Wondering what she might have
done to Lady Talbot, perhaps what
Thankful
had done to her - slept with
her (she didn't like
that
thought), not slept with her, not been
sufficiently in awe of her - Thomazine didn't think she'd set eyes on the woman
before this week to have deserved such malevolence.

Hortense's face stilled, and she
shook her head. "I could not comment, mam'selle," she said, in her
best careful Parisian accents. "I will leave you to rest, if you please.
To be careful, of the child, you see?"

And she bustled out with the bowl
and its horrid contents, leaving Thomazine in peace.

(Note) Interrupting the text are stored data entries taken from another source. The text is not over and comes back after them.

RNA biosynthesis > RNA polymerase III-dependent transcription > TFIIIe transcription factor complex > component RPC31
Coffea canephora, MapMan bin assignment (PLAZA 5.0)

Identifier: 15.4.5.3
Parent terms: is a RNA biosynthesis > RNA polymerase III-dependent transcription > TFIIIe transcription factor complex

Genes assigned to this bin (2):
- Cc02_g30070
- Cc04_g02450
NAD metabolism in Alistipes onderdonkii ERR2221102
Subsystem of AGORA2 Alistipes onderdonkii ERR2221102, a genome-scale metabolic model of Alistipes onderdonkii ERR2221102, version 2.01. It holds 14 reactions and 10 genes.

1. L-aspartate oxidase (ASPO1), EC 1.4.3.16
   L-aspartate + H2O + O2 => Hydrogen peroxide + Ammonium + Oxaloacetate  (cytosol)
   Genes: ERR2221102.contigs.RAST.CDS.1330

2. L-aspartate oxidase (ASPO5), EC 1.4.3.16
   L-aspartate + Fumarate => H+ + Iminoaspartate + Succinate  (cytosol)

3. quinolinate synthase (QULNS), EC 4.1.99.-
   Dihydroxyacetone phosphate + Iminoaspartate => 2 H2O + phosphate + quinolinate(2-)  (cytosol)
   Genes: ERR2221102.contigs.RAST.CDS.2024

4. Nicotinate-Nucleotide Diphosphorylase (Carboxylating) (NNDPR), EC 2.4.2.19
   2 H+ + 5-Phospho-alpha-D-ribose 1-diphosphate + quinolinate(2-) => CO2 + Nicotinate D-ribonucleotide + Diphosphate  (cytosol)
   Genes: ERR2221102.contigs.RAST.CDS.308

5. Nicotinate-Nucleotide Adenylyltransferase (NNATr), EC 2.7.7.1, 2.7.7.18
   ATP + H+ + Nicotinate D-ribonucleotide => Deamino-NAD+ + Diphosphate  (cytosol)
   Genes: ERR2221102.contigs.RAST.CDS.2770

6. NAD synthase (nh3) (NADS1), EC 6.3.1.5, 6.3.5.1
   ATP + Deamino-NAD+ + Ammonium => AMP + H+ + NAD+ + Diphosphate  (cytosol)
   Genes: ERR2221102.contigs.RAST.CDS.1393 or ERR2221102.contigs.RAST.CDS.255

7. NAD Synthase (Glutamine-Hydrolysing) (NADS2), EC 6.3.5.1
   ATP + Deamino-NAD+ + L-glutamine + H2O => AMP + L-glutamate + H+ + NAD+ + Diphosphate  (cytosol)
   Genes: ERR2221102.contigs.RAST.CDS.255 or ERR2221102.contigs.RAST.CDS.1393

8. Nicotinate-nucleotide dimethylbenzimidazole phosphoribosyltransferase (NNDMBRT), EC 2.4.2.21
   5,6-Dimethylbenzimidazole + Nicotinate D-ribonucleotide => N1-(5-Phospho-alpha-D-ribosyl)-5,6-dimethylbenzimidazole + H+ + Nicotinate  (cytosol)

9. nucleotide phosphatase (NP1_r), EC 2.4.2.1
   H+ + Nicotinate + alpha-D-Ribose 1-phosphate <=> Nicotinate D-ribonucleoside + phosphate  (cytosol)
   Genes: ERR2221102.contigs.RAST.CDS.2624 or ERR2221102.contigs.RAST.CDS.675

10. Nicotinate D-Ribonucleotide Phosphohydrolase (NT5C), EC 3.1.3.-, 3.1.3.5
   H2O + Nicotinate D-ribonucleotide => Nicotinate D-ribonucleoside + phosphate  (cytosol)
   Genes: ERR2221102.contigs.RAST.CDS.2461

11. L-aspartate oxidase (ASPO6), EC 1.4.3.16
   L-aspartate + O2 => Hydrogen peroxide + H+ + Iminoaspartate  (cytosol)
   Genes: ERR2221102.contigs.RAST.CDS.1330

12. NAD Kinase (NADK), EC 2.7.1.23
   ATP + NAD+ => ADP + H+ + NADP+  (cytosol)
   Genes: ERR2221102.contigs.RAST.CDS.1441

13. NAD kinase (dTTP) (NADK2), EC 2.7.1.23
   dTTP + NAD+ => dTDP + H+ + NADP+  (cytosol)
   Genes: ERR2221102.contigs.RAST.CDS.1441

14. Purine-Nucleoside Phosphorylase (PNP), EC 2.4.2.-, 2.4.2.1
   phosphate + N-Ribosylnicotinamide <=> H+ + Nicotinamide + alpha-D-Ribose 1-phosphate  (cytosol)
   Genes: ERR2221102.contigs.RAST.CDS.675 or ERR2221102.contigs.RAST.CDS.2624
Organism: Chlamydomonas reinhardtii
Source: MapMan bin assignment (MapMan 3, JGI v5.5)

Subgroup 1 (2):
- CHLRE_05g232200v5 (uncharacterized protein)
- CHLRE_16g691552v5 (uncharacterized protein)

MapMan bin: mitochondrial electron transport / ATP synthesis > NADH-DH (type II) > external;mitochondrial electron transport / ATP synthesis > NADH-DH > type II > internal matrix;mitochondrial electron transport / ATP synthesis > NADH-DH (type II)
Parent terms: is a mitochondrial electron transport / ATP synthesis > NADH-DH (type II) > external;mitochondrial electron transport / ATP synthesis > NADH-DH > type II > internal matrix;mitochondrial electron transport / ATP synthesis
Child terms with annotated genes: mitochondrial electron transport / ATP synthesis > NADH-DH (type II) > external;mitochondrial electron transport / ATP synthesis > NADH-DH > type II > internal matrix;mitochondrial electron transport / ATP synthesis > NADH-DH (type II) > internal matrix (2)
- 20.317 prot_pool -> holo_prot_P35180 in the cytoplasm. draw_prot_P35180, encoded by TOM20 [YGR082W].
- 16.7903 prot_pool -> holo_prot_P49334 in the cytoplasm. draw_prot_P49334, encoded by TOM22 [YNL131W].
- holo_prot_P49334 [cytoplasm] -> holo_prot_P49334 [mitochondrial outer membrane]. holo_prot_P49334 translocation, no gene assigned.
- 6.8699 prot_pool -> holo_prot_P53507 in the cytoplasm. draw_prot_P53507, encoded by TOM7 [YNL070W].
- 5.9848 prot_pool -> holo_prot_P80967 in the cytoplasm. draw_prot_P80967, encoded by TOM5 [YPR133W-A].
- geranylgeranyl diphosphate + isopentenyl diphosphate -> diphosphate + pentaprenyl diphosphate in the cytoplasm. geranylgeranyltranstransferase, no gene assigned.
- pentaprenyl diphosphate [cytoplasm] -> pentaprenyl diphosphate [mitochondrion]. pentaprenyl diphosphate transport, no gene assigned.
- pentaprenyl diphosphate [mitochondrion] -> pentaprenyl diphosphate [cytoplasm]. pentaprenyl diphosphate transport (reversible), no gene assigned.
- cis-aconitate -> trans-aconitate in the mitochondrion. spontaneous cis-aconitate(3-) to trans-aconitate, no gene assigned.
- trans-aconitate -> cis-aconitate in the mitochondrion. spontaneous cis-aconitate(3-) to trans-aconitate (reversible), no gene assigned.
- cis-aconitate -> trans-aconitate in the cytoplasm. spontaneous cis-aconitate(3-) to trans-aconitate, no gene assigned.
- trans-aconitate -> cis-aconitate in the cytoplasm. spontaneous cis-aconitate(3-) to trans-aconitate (reversible), no gene assigned.
- CoA + ATP + behenate -> docosanoyl-CoA + AMP + diphosphate in the endoplasmic reticulum membrane. fatty-acid--CoA ligase (behenate), ER membrane, encoded by FAT1 [YBR041W].
- docosanoyl-CoA + AMP + diphosphate -> CoA + ATP + behenate in the endoplasmic reticulum membrane. fatty-acid--CoA ligase (behenate), ER membrane (reversible), encoded by FAT1 [YBR041W].
- docosanoyl-CoA [endoplasmic reticulum membrane] -> docosanoyl-CoA [cytoplasm]. docosanoyl-CoA transport, cytoplasm-ER membrane (reversible), no gene assigned.
- docosanoyl-CoA [cytoplasm] -> docosanoyl-CoA [endoplasmic reticulum membrane]. docosanoyl-CoA transport, cytoplasm-ER membrane, no gene assigned.
- docosanoyl-CoA [cytoplasm] -> docosanoyl-CoA [lipid particle]. docosanoyl-CoA transport, lipid particle-cytoplasm (reversible), no gene assigned.
- docosanoyl-CoA [lipid particle] -> docosanoyl-CoA [cytoplasm]. docosanoyl-CoA transport, lipid particle-cytoplasm, no gene assigned.
- docosanoyl-CoA [cytoplasm] -> docosanoyl-CoA [cell envelope]. docosanoyl-CoA transport, cell envelope-cytoplasm (reversible), no gene assigned.
- docosanoyl-CoA [cell envelope] -> docosanoyl-CoA [cytoplasm]. docosanoyl-CoA transport, cell envelope-cytoplasm, no gene assigned.
- diphosphate + AMP + docosanoyl-CoA -> CoA + ATP + behenate in the lipid particle. fatty-acid--CoA ligase (behenate), lipid particle (reversible), encoded by FAT1 [YBR041W].
- CoA + ATP + behenate -> diphosphate + AMP + docosanoyl-CoA in the lipid particle. fatty-acid--CoA ligase (behenate), lipid particle, encoded by FAT1 [YBR041W].
- CoA + ATP + lignoceric acid -> tetracosanoyl-CoA + AMP + diphosphate in the endoplasmic reticulum membrane. fatty-acid--CoA ligase (lignoceric acid), ER membrane, encoded by FAT1 [YBR041W].
- tetracosanoyl-CoA + AMP + diphosphate -> CoA + ATP + lignoceric acid in the endoplasmic reticulum membrane. fatty-acid--CoA ligase (lignoceric acid), ER membrane (reversible), encoded by FAT1 [YBR041W].
- lignoceric acid [endoplasmic reticulum membrane] -> lignoceric acid [lipid particle]. lignoceric acid transport, ER membrane-lipid particle, no gene assigned.
- CoA + ATP + lignoceric acid -> diphosphate + AMP + tetracosanoyl-CoA in the lipid particle. fatty-acid--CoA ligase (lignoceric acid), lipid particle, encoded by FAT1 [YBR041W].
- tetracosanoyl-CoA [lipid particle] -> tetracosanoyl-CoA [cytoplasm]. tetracosanoyl-CoA transport, lipid particle-cytoplasm, no gene assigned.
- tetracosanoyl-CoA [cytoplasm] -> tetracosanoyl-CoA [endoplasmic reticulum]. tetracosanoyl-CoA transport, no gene assigned.
- tetracosanoyl-CoA [endoplasmic reticulum] -> tetracosanoyl-CoA [cytoplasm]. tetracosanoyl-CoA transport (reversible), no gene assigned.
- tetracosanoyl-CoA [cytoplasm] -> tetracosanoyl-CoA [endoplasmic reticulum membrane]. tetracosanoyl-CoA transport, cytoplasm-ER membrane, no gene assigned.
Organism: Gloeomargarita lithophora Alchichica-D10, genome GCF_001870225.1 (Cyanobacteriota); 2 of 4 orthologous groups of one pathway present.

- SerA, Phosphoglycerate dehydrogenase (COG0111; EC 1.1.1.95): GlitD10_RS08315 (WP_071454492.1, 526 aa)
  (2R)-3-phosphoglycerate + NAD(+) = 3-phosphooxypyruvate + NADH + H(+)
- GlyA, Glycine/serine hydroxymethyltransferase (COG0112; EC 2.1.2.1): GlitD10_RS14635 (WP_071455582.1, 420 aa)
  (6R)-5,10-methylene-5,6,7,8-tetrahydrofolate + glycine + H2O = (6S)-5,6,7,8-tetrahydrofolate + L-serine
Not found in this genome: SerC (COG1932), SerB (COG0560)

Pathway or system: Serine biosynthesis.
Organism: Sedimentibacter zth1, genome GCF_017352195.1 (Tissierellia); 1 of 4 orthologous groups of one pathway present.

- GlyA, Glycine/serine hydroxymethyltransferase (COG0112; EC 2.1.2.1): JYG23_RS10690 (WP_207235663.1, 407 aa)
Not found in this genome: SerA (COG0111), SerC (COG1932), SerB (COG0560)

Pathway or system: Serine biosynthesis.
Vitamin B2 metabolism in Streptococcus anginosus F0211
Subsystem of AGORA2 Streptococcus anginosus F0211, a genome-scale metabolic model of Streptococcus anginosus F0211, version 2.01. It holds 6 reactions and 10 genes.

1. Ferroxidase, EC 1.16.3.1
   4 Fe2+ + 4 H+ + O2 → 4 Fe3+ + 2 H2O  (cytosol)
   Genes: HMPREF0813_RS03390

2. GTP diphosphokinase, EC 2.7.6.5
   ATP + GTP → AMP + Guanosine 3-diphosphate 5-triphosphate + H+  (cytosol)
   Genes: HMPREF0813_RS05690 or (HMPREF0813_RS06825 or WP_003029337.1 or WP_003028897.1)

3. 5-Nucleotidase (dTMP), EC 3.1.3.35, 3.1.3.5, 3.1.3.89
   H2O + NMN → phosphate + N-Ribosylnicotinamide  (cytosol)
   Genes: HMPREF0813_RS07780

4. Riboflavin Kinase, EC 2.7.1.26
   ATP + Riboflavin → ADP + FMN + H+  (cytosol)
   Genes: 706437.3.1361_17_19.peg

5. FMN Adenylyltransferase, EC 2.7.7.2
   ATP + FMN + H+ → FAD + Diphosphate  (cytosol)
   Genes: 706437.3.1361_17_19.peg

6. FMN reductase, EC 1.5.1.29
   FMN + H+ + NADH → Reduced FMN + NAD+  (cytosol)
   Genes: WP_003029756.1 or WP_003029622.1 or WP_003029754.1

The room smelt of rosewater, and
a little of spice - see, another tiny, tenuous link, that could mean something
and could mean nothing - and it was dark and here, in the little-used
apartments at the back of the house, she could not hear the laughter and the
voices from downstairs. Might as well be on the moon, for her remoteness. And
Thomazine felt very lonely, and she wanted, very badly, to be at home, in her
mother's house, being petted and made a fuss of. One hot tear slipped from the
corner of her eye and burned its way down onto Lady Talbot's damask upholstery.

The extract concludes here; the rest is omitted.